In Sachen Folk sind das Klassiker wie die Pogues, aber auch jüngere Bands wie Mumford & Sons. Da wir deutsche Texte schreiben, zählen auch Bands wie Element of Crime oder Blumfeld dazu. Außerdem mögen wir US-amerikanische Liedermacher wie Neil Young oder Joni Mitchell.


Welche musikalische Ausbildung habt ihr?

Martell hat Jazz und Pop an der Musikhochschule in Köln studiert, Thomas Schulmusik, die anderen beiden sind Autodidakten.


schank-band.de



Besetzung:
Besetzung: Martell Beigang (Gesang, Bass), Moritz Groß (Standschlagzeug), Thomas Schüßler (Gitarre, Akkordeon), Tim Talent (Gesang, Mandoline, Banjo)

Diskografie:
Gestatten Schank!
   (Xtreme Sound, 2016)
Cover Gestatten Schank!
Wer schreibt die Musik, wer die Texte – wie entstehen eure Songs?

Tim und Martell schreiben gemeinsam den Text und die Musik. Meistens kommt einer von beiden mit einer Idee, und ab da werfen wir sie sich die Bälle zu. Beide müssen sich erst mal der Kritik des anderen stellen, was ungemein beflügelt. Am Ende arrangieren wir die Songs alle zusammen für unsere Besetzung.


Was macht in euren Augen ein gelungenes Stück aus?

Ein gutes Lied bewegt und berührt. Dabei ist es egal, ob man tanzen oder nachdenken möchte.


Wann und wo war euer erster öffentlicher Auftritt?

Im Frühjahr 2016 beim Poetry-Slam Reim in Flammen in Köln im Club Bahnhof Ehrenfeld vor 450 begeisterten Zuschauern. Das war ein gelungener Auftakt.


Wie viel Zeit verbringt ihr mit Proben und Auftritten?

Seit es uns gibt, spielen wir jeden Monat Konzerte. Nach einem halben Jahr hatten wir unser Album eingespielt. Zwischendurch proben wir immer neue Stücke, denn die Suche geht weiter.


Wo würdet ihr gerne einmal spielen?

Wir spielen gerne an originellen und idyllischen Orten. Das kann auch gerne eine kleine Kneipe sein, Hauptsache sie atmet Geschichte und hat eine gewisse Patina – also lieber ein Weinfest statt des regulären Musikclubs. Am besten gefällt es uns dort, wo authentische Menschen sind. Wir fahren gern über Land und testen die lokalen Bier- und Weinsorten. An der Mosel würden wir gern mal spielen. Weil wir mit eigener Minianlage, manchmal sogar ausschließlich akustisch unterwegs sind, können wir überall auftreten und freuen uns auf Einladungen an malerische Spielorte. Einmal sind wir als Support der Höhner auf dem Land in der Nähe von Münster aufgetreten. Von der Bühne aus konnten wir in den Wald schauen. Das hatte etwas.
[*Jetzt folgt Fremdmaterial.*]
Cpne1
Mus musculus, miEAA, NPInter mature

microRNAs (17):
- mmu-miR-15a-3p
- mmu-miR-15b-3p
- mmu-miR-16-1-3p
- mmu-miR-18a-3p
- mmu-miR-18b-5p
- mmu-miR-1906
- mmu-miR-1907
- mmu-miR-195a-5p
- mmu-miR-195b
- mmu-miR-322-3p
- mmu-miR-488-3p
- mmu-miR-497a-5p
- mmu-miR-6342
- mmu-miR-6353
- mmu-miR-6419
- mmu-miR-691
- mmu-miR-743a-3p
microRNA set: Nsl1
Species: Mus musculus
Database: miEAA, TransmiR Transcription factors precursor

microRNAs (18):
- mmu-mir-12188
- mmu-mir-1896
- mmu-mir-3062
- mmu-mir-3084-1
- mmu-mir-3094
- mmu-mir-324
- mmu-mir-3473d
- mmu-mir-3473g
- mmu-mir-423
- mmu-mir-6900
- mmu-mir-6903
- mmu-mir-6905
- mmu-mir-6907
- mmu-mir-6966
- mmu-mir-697
- mmu-mir-6984
- mmu-mir-7065
- mmu-mir-7674
TCTN3 interacts with ORMDL3 (IntAct/BioGRID) [PMID 26638075]; OSBPL8 (IntAct/BioGRID) [PMID 26638075]; P4HA1 (IntAct/BioGRID) [PMID 26638075]; P4HB (IntAct/BioGRID) [PMID 26638075]; PDIA3 (IntAct/BioGRID) [PMID 26638075]; PDIA4 (IntAct/BioGRID) [PMID 26638075]; PDIA6 (IntAct/BioGRID) [PMID 26638075]; PEDS1 (IntAct/BioGRID) [PMID 26638075]; PEDS1-UBE2V1 (BioGRID) [PMID 26638075]; PGRMC1 (IntAct/BioGRID) [PMID 26638075]; PGRMC2 (IntAct/BioGRID) [PMID 26638075]; PIGK (IntAct/BioGRID) [PMID 26638075]; PIGS (IntAct/BioGRID) [PMID 26638075]; PIGT (IntAct/BioGRID) [PMID 26638075]; PIGU (IntAct/BioGRID) [PMID 26638075]; PLOD1 (IntAct/BioGRID) [PMID 26638075]; PLOD3 (IntAct/BioGRID) [PMID 26638075]; PML (IntAct/BioGRID) [PMID 26496610]; POLR2A (IntAct/BioGRID) [PMID 26638075]; POMK (IntAct/BioGRID) [PMID 26638075]; POR (IntAct/BioGRID) [PMID 26638075]; PPIB (IntAct/BioGRID) [PMID 26638075]; PRAF2 (IntAct/BioGRID) [PMID 26638075]; PREB (IntAct/BioGRID) [PMID 26638075]; PRKCSH (IntAct/BioGRID) [PMID 26638075].
TCTN3 interacts with PTCH1 (BioGRID) [PMID 33961781]; PTDSS1 (IntAct/BioGRID) [PMID 26638075]; PTDSS2 (IntAct/BioGRID) [PMID 26638075]; PTPN1 (IntAct/BioGRID) [PMID 26638075]; RAB1A (IntAct/BioGRID) [PMID 26638075]; RAB31 (IntAct/BioGRID) [PMID 26638075]; RAB7A (IntAct/BioGRID) [PMID 26638075]; RABL3 (IntAct/BioGRID) [PMID 26638075]; RACGAP1 (IntAct/BioGRID) [PMID 26496610]; RCN1 (IntAct/BioGRID) [PMID 26638075]; RCN2 (IntAct/BioGRID) [PMID 26638075]; REEP2 (IntAct/BioGRID) [PMID 26638075]; REEP4 (IntAct/BioGRID) [PMID 26638075]; REEP5 (IntAct/BioGRID) [PMID 26638075]; RER1 (IntAct/BioGRID) [PMID 26638075]; RFT1 (IntAct/BioGRID) [PMID 26638075]; RHBDD2 (IntAct/BioGRID) [PMID 26638075]; RPN1 (IntAct/BioGRID) [PMID 26638075]; RPN2 (IntAct/BioGRID) [PMID 26638075]; RTN3 (IntAct/BioGRID) [PMID 26638075]; SAMD8 (IntAct/BioGRID) [PMID 26638075]; SAR1A (IntAct/BioGRID) [PMID 26638075]; SCAMP2 (IntAct/BioGRID) [PMID 26638075]; SCD (IntAct/BioGRID) [PMID 26638075]; SCD5 (IntAct/BioGRID) [PMID 26638075].
TCTN3 interacts with SEC11A (IntAct/BioGRID) [PMID 26638075]; SEC22B (IntAct/BioGRID) [PMID 26638075]; SEC61B (BioGRID) [PMID 34079125]; SEC63 (IntAct/BioGRID) [PMID 26638075]; SELENOF (IntAct/BioGRID) [PMID 26638075]; SELENOI (IntAct/BioGRID) [PMID 26638075]; SENP3 (IntAct/BioGRID) [PMID 26638075]; SERPINA12 (IntAct/BioGRID) [PMID 26186194, 28514442]; SFTPC (BioGRID) [PMID 33961781]; SGPL1 (IntAct/BioGRID) [PMID 26638075]; SIGMAR1 (IntAct/BioGRID) [PMID 26638075]; SLC11A2 (IntAct/BioGRID) [PMID 26638075]; SLC12A2 (IntAct/BioGRID) [PMID 26638075]; SLC1A3 (IntAct/BioGRID) [PMID 26638075]; SLC25A17 (IntAct/BioGRID) [PMID 26638075]; SLC30A5 (IntAct/BioGRID) [PMID 26638075]; SLC30A6 (IntAct/BioGRID) [PMID 26638075]; SLC30A7 (IntAct/BioGRID) [PMID 26638075]; SLC33A1 (IntAct/BioGRID) [PMID 26638075]; SLC35B4 (IntAct/BioGRID) [PMID 26638075]; SLC37A4 (IntAct/BioGRID) [PMID 26638075]; SLC38A2 (IntAct/BioGRID) [PMID 26638075]; SLC38A9 (IntAct/BioGRID) [PMID 26638075]; SLC39A10 (IntAct/BioGRID) [PMID 26638075]; SLC39A7 (IntAct/BioGRID) [PMID 26638075].
TCTN3 interacts with SLC6A8 (IntAct/BioGRID) [PMID 26638075]; SLC9A1 (IntAct/BioGRID) [PMID 26638075]; SMPD4 (IntAct/BioGRID) [PMID 26638075]; SOAT1 (IntAct/BioGRID) [PMID 26638075]; SPCS1 (IntAct/BioGRID) [PMID 26638075]; SPCS2 (IntAct/BioGRID) [PMID 26638075]; SPCS3 (IntAct/BioGRID) [PMID 26638075]; SRPRA (IntAct/BioGRID) [PMID 26638075]; SRPRB (IntAct/BioGRID) [PMID 26638075]; SRSF2 (IntAct/BioGRID) [PMID 26638075]; SSR1 (IntAct/BioGRID) [PMID 26638075]; SSR3 (IntAct/BioGRID) [PMID 26638075]; STIM1 (IntAct/BioGRID) [PMID 26638075]; STT3B (IntAct/BioGRID) [PMID 26638075]; SUN1 (IntAct/BioGRID) [PMID 26638075]; SUN2 (IntAct/BioGRID) [PMID 26638075]; SURF4 (IntAct/BioGRID) [PMID 26638075]; TAP1 (IntAct/BioGRID) [PMID 26638075]; TAP2 (IntAct/BioGRID) [PMID 26638075]; TAPT1 (IntAct/BioGRID) [PMID 26638075]; TBL2 (IntAct/BioGRID) [PMID 26638075]; TCTE1 (IntAct) [PMID 26638075]; TCTN1 (IntAct/BioGRID) [PMID 27173435, 33961781]; TCTN2 (IntAct/BioGRID) [PMID 27173435, 33961781]; TENT4B (BioGRID) [PMID 26496610].
TCTN3 interacts with TFRC (IntAct/BioGRID) [PMID 26638075]; TGM1 (IntAct/BioGRID) [PMID 26186194, 28514442]; TGOLN2 (BioGRID) [PMID 35696571]; THEM6 (IntAct/BioGRID) [PMID 26638075]; TLCD1 (IntAct/BioGRID) [PMID 26638075]; TLCD2 (IntAct/BioGRID) [PMID 26638075]; TM9SF2 (IntAct/BioGRID) [PMID 26638075]; TM9SF3 (IntAct/BioGRID) [PMID 26638075]; TMCO1 (IntAct/BioGRID) [PMID 26638075]; TMED2 (IntAct/BioGRID) [PMID 26638075]; TMED9 (IntAct/BioGRID) [PMID 26638075]; TMEM106A (BioGRID) [PMID 33961781]; TMEM109 (IntAct/BioGRID) [PMID 26638075]; TMEM120B (IntAct/BioGRID) [PMID 26638075]; TMEM184C (IntAct/BioGRID) [PMID 26638075]; TMEM199 (IntAct/BioGRID) [PMID 26638075]; TMEM209 (IntAct/BioGRID) [PMID 26638075]; TMEM214 (IntAct/BioGRID) [PMID 26638075]; TMEM245 (IntAct/BioGRID) [PMID 26638075]; TMEM33 (IntAct/BioGRID) [PMID 26638075]; TMEM35B (IntAct/BioGRID) [PMID 26638075]; TMEM38B (IntAct/BioGRID) [PMID 26638075]; TMEM41A (IntAct/BioGRID) [PMID 26638075]; TMEM41B (IntAct/BioGRID) [PMID 26638075]; TMEM43 (IntAct/BioGRID) [PMID 26638075].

Wie sehen eure weiteren Zukunftspläne aus?

Unsere Platte ist vorletztes Jahr erschienen. Seitdem schreiben wir weiter fleißig Stücke und hätten für unseren zweiten Tonträger gerne Partner mit im Boot, die für uns etwas mehr Öffentlichkeit generieren können. Unsere Konzerte buchen wir bislang erfolgreich selbst, sodass wir uns auf weitere schöne Auftritte in diesem Jahr freuen. Aber auch da ist uns Hilfe sehr willkommen. Im Moment sind wir ganz glücklich damit, möglichst viel zu spielen.


Wo kann man euch hören?

Nach den ersten Konzerten in Köln haben wir uns schnell raus ins Umland gespielt. Dieses Jahr ziehen wir dann noch größere Kreise. In Köln spielen wir gerne im Heimathirsch in Nippes oder in zünftigen Kneipen wie dem Chlodwig Eck.


Könnt ihr empfehlenswerte Auftrittsorte für Newcomer nennen?

Den Heimathirsch in Köln können wir getrost empfehlen.